Nervous-System-Informed DBT: Using Skills to Regulate Complex Trauma Clients Before EMDR
May 06, 2026
You know that feeling when a session is going somewhere real, the client is starting to touch something important, and then it happens? Their eyes go glassy. Or they spiral. Or they shut down so completely you wonder if they're still in the room with you. You spend the next 20 minutes doing damage control, and they don't come back the following week.

This is one of the most common and least-discussed frustrations in trauma therapy. Not the absence of progress. The presence of too much of it, too fast. And if you're doing EMDR, the stakes feel even higher. You're working with the nervous system directly, which means when something goes wrong, it goes wrong loudly.
This isn't a client failure. It isn't even a technique failure. It's usually a sequencing problem. And that's where DBT and nervous system regulation come in. Not as a detour from trauma work. As the work that makes trauma work possible.
DBT Through a Nervous System Lens (It's Not Just Worksheets)
When most clinicians think of DBT, they picture diary cards, chain analyses, and the occasional TIPP skill squeezed into the last five minutes of a session.
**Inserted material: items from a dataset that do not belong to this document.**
PMC8113295-204 2021 3024 MOESM2 ESM.xlsx-down DEGs Sigma-Gene ID
Homo sapiens, Enrichr library Rummagene signatures

Study: PMC8113295
Set type: gene sets mined from supplementary tables of open-access papers
Resource: https://rummagene.com/

Labelled down (657):
AATF ABCB1 ABCC2 ABCF1 ACADVL ACTL6A ADAM8 ADH5 ADI1 ADIPOQ ADM AEN AIFM1 AKAP8 AKR1B10 AKR1B15 ALDH2 ALDH7A1 ALDH8A1 ALDOA AMACR ANK1 ANP32E APEX1 APOA1
AR ARHGAP45 ARHGAP9 ARIH2 ASCC3 ASF1B ASPM ATAD2 ATAD5 ATF1 ATF4 ATIC ATP1A2 ATP6V1B1 ATP6V1B2 AURKA AURKB AXIN1 B3GALT6 BAD BAK1 BAX BCAT1 BCL2 BCL2L11
BCL2L2 BCL7B BEX3 BIRC5 BOLA2 BOLA2B BRCA1 BRMS1L BRPF3 BSCL2 BTG2 C1QB C1QBP CALM3 CANT1 CASP2 CASP7 CASP9 CASR CCDC85B CCDC86 CCND1 CCND2 CCNE2 CCNF
CCT5 CCT7 CD320 CDC20 CDC25A CDC26 CDC45 CDC6 CDCA3 CDCA4 CDCA7 CDCA8 CDH2 CDH3 CDH6 CDK1 CDK4 CDK5 CDK7 CDKN1A CDT1 CEBPB CEL CENPF CENPK
CENPU CENPW CER1 CGN CHAC2 CHEK1 CHEK2 CHERP CHKA CHMP6 CIT CKS1B CNDP2 CNPY3 COG4 COL2A1 COMT COX8A CPOX CPSF4 CPSF4L CRABP2 CRELD2 CRK CS
CTNNAL1 CTPS1 CYC1 CYP1A1 CYP2C18 CYP2C19 CYP2C9 CYP39A1 CYP4F3 DAG1 DAXX DBF4 DBH DBNDD2 DDIT4 DDX42 DEK DEPDC1 DEPDC1B DERA DFFA DHFR DHFR2 DHRS2 DHX15
DLGAP5 DMRTA1 DMTN DNAJA3 DNMT1 DNTTIP2 DPH2 DPM2 DSP DTL DUSP14 DUSP6 E2F1 E2F2 E2F7 E2F8 EBNA1BP2 EBP ECH1 ECI1 EEF2 EGFR EGLN3 EIF3D EIF3E
EIF3K EIF4G1 EMG1 EMX1 ENDOG ENOPH1 EPHX2 ERBB2 ERBB3 ESPL1 ETF1 ETFB ETS1 EXO1 EXOSC4 EXOSC5 EZH2 FAH FASN FASTKD5 FBL FBXO22 FBXO5 FCER1G FDPS
FEN1 FERMT2 FGF17 FGF18 FGF8 FHL2 FKBP1A FKBP1C FKBP4 FKBP5 FLNA FOLH1 FOLH1B FOXJ1 FOXM1 FOXO4 FST FZD10 G0S2 G3BP1 G3BP2 G6PD GADD45B GADD45G GALNT4
GCLC GDF15 GDI2 GDNF GEMIN5 GEN1 GIMAP4 GINS2 GINS3 GJB1 GLI1 GLI3 GLUL GMNN GMPR2 GOT1 GPHRA GPHRB GPR171 GPX1 GRB10 GREB1 GRIN2C GRN GSR
GSTP1 GSTZ1 GTF2A2 GTF2H2 GTF2H2C GTF2H2C_2 GTPBP8 HAT1 HBA1 HBA2 HES3 HES5 HHIP HJURP HLA-DMB HMBS HMGA2 HMMR HNRNPF HNRNPM HOXA9 HOXB1 HOXB3 HSD11B2 HSD17B10
HSP90AA1 HSP90AA4P HSP90AB1 HSP90AB3P HSP90B1 HSP90B2P HSPA4 HSPA9 HSPG2 HTATSF1 HYOU1 ICMT IER2 IFRD2 IGF2R IGHMBP2 IKBKE IKZF1 ILF2 ILK INHBE INSC IRAG1 ISG20 KCTD9
KEAP1 KIF11 KIF13A KIF14 KIF18B KIF20A KIF23 KIF2C KIF4A KIF4B KIT KNSTRN LAGE3 LAP3 LBR LEF1 LIG1 LMNB1 LPIN3 LRCH4 LRRC34 LSR LSS LYAR LYN
MAFG MAN2B1 MAPKAPK3 MAT2A MBOAT7 MBTPS1 MCL1 MCM10 MCM2 MCM3 MCM4 MCM6 MCM7 MCOLN1 MDH2 MELK MKI67 MLEC MRPL19 MRPL3 MSH6 MSX1 MT-ND6 MT1X MT2A
MTA1 MTAP MTHFD1 MYBL1 MYBL2 MYCBP MYL4 MYLK NAT1 NAT2 NCAPD2 NCAPG NCAPG2 NCAPH NCK2 NEFH NEIL3 NES NET1 NFATC3 NFKB2 NFKBIA NFKBIB NHP2 NISCH
NME1 NMT1 NOP56 NOS3 NOTCH2 NOTCH3 NR1I2 NR2F2 NRF1 NRG2 NRP1 NUDT21 NUDT5 NUF2 NUP50 NUP62 NUP85 NUP88 NUS1 NUSAP1 OIP5 OLIG1 OLIG2 ORC1 OSGIN1
OTUD7B OXA1L P4HB PAF1 PAICS PAK4 PARK7 PARP1 PAX3 PCCB PDHA1 PDIA6 PDS5A PEBP1 PFAS PFN1 PHF5A PHGDH PHLDB2 PHOX2A PLAGL1 PLCB3 PLEKHA7 PLEKHJ1 PLIN2
PLK1 PLSCR1 PMM2 PMVK PNKP PNP POC1B-GALNT4 POLE3 POLR1C POLR3B POU5F1 POU5F1B POU5F2 PPIE PPM1D PPP1CC PPP1R15A PPP2CA PRCP PRDX1 PRKAB1 PRKDC PSMB3 PSMC3 PSMD10
PSMD12 PSMD14 PSMD3 PSME3 PSMG1 PTGER1 PTPN1 PTPRCAP PTPRK PTTG1 PTTG2 PTTG3P PTX3 PUS1 PWP1 PYCR1 PYGL RAB27A RAD51AP1 RAD51C RAD54L RAI14 RAN RAP2C RBM15B
RCSD1 RECQL RELA RFC2 RFC3 RFC4 RFC5 RHOB RNASEH2A RNF121 RNF145 RPA1 RPL13A RPL3 RPL4 RPL6 RPL7A RPLP0 RPLP0P6 RPP38 RPS2 RPS3 RPS7 RPSA RPSA2
RRM1 RRM2 RRP12 RRP1B RRS1 RSU1 RTKN RTN4IP1 RUMY1 RUMY2 RUMY3 RUMY4 RUVBL1 SACK1D SCAND1 SCGB3A1 SDC1 SDK2 SERTAD1 SGO2 SHCBP1 SIRT3 SKA1 SKIC2 SLC1A4
SLC22A1 SLC25A13 SLC2A1 SLC35F2 SLC37A4 SLC39A4 SLC3A2 SLC47A1 SLC47A2 SLC5A5 SLC6A8 SLC75A1 SMAD3 SMAD4 SMARCC1 SMARCD2 SMC2 SMC3 SMC4 SMIM15 SNRPB SNRPD3 SORBS3 SOX10 SOX7
SPAG5 SPC25 SRM SRSF1 SRSF2 SRSF9 SRXN1 SSB STAR STC2 STEAP1 STEAP1B STEEP1 STIL STK25 STUB1 SUMF1 SUV39H1 SYTL1 TACC3 TALDO1 TATDN2 TBC1D10C TBX2 TCF19
TCTN1 TERT TEX10 TFAM TFAP2B TFDP1 TFDP3 TGFBR2 TGOLN2 THAP11 TIMELESS TIMM17B TIMM22 TIMM9 TIPIN TK1 TMEM109 TMEM126A TNFRSF10A TNFRSF10B TNFRSF10C TNFRSF10D TNFRSF1B TNFSF13B TOMM34
TOPBP1 TP53 TPD52L2 TPI1 TPR TPX2 TRAM2 TRAP1 TRIP13 TRUB2 TSPAN3 TST TTC4 TTYH1 TUBB4B TXNL4B TYMS UBE2C UBR7 UGT1A10 UGT1A7 UGT1A8 UGT1A9 UGT2B10 UGT2B11
UGT2B15 UGT2B17 UGT2B28 UGT2B4 UGT2B7 UHRF1 UQCRC1 USP1 USP14 USP18 USP41P USP54 USP7 UTP14A UTP14C VRK1 WDR3 WDR43 WDR72 XBP1 XRCC1 XRCC5 YKT6 ZBTB21 ZDHHC16
ZEB2 ZNF180 ZNF367 ZP3 ZRANB2 ZW10 ZWINT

Which, fair. That's how a lot of us were introduced to it.
But here's a reframe worth sitting with: DBT, when applied through a nervous system lens, is essentially a structured protocol for moving a dysregulated nervous system back toward a state where learning, connection, and processing can actually happen. Every module maps onto a physiological function, and once you see that, it changes how you use it.
Think about it this way:
- Mindfulness isn't just 'be present.' It's orienting. It's training the nervous system to check the environment for safety before reacting. It's the first step in polyvagal-informed care.
- Distress tolerance isn't just crisis management. It's teaching the nervous system to survive a threat signal without making it worse. To get through the flood without feeding it.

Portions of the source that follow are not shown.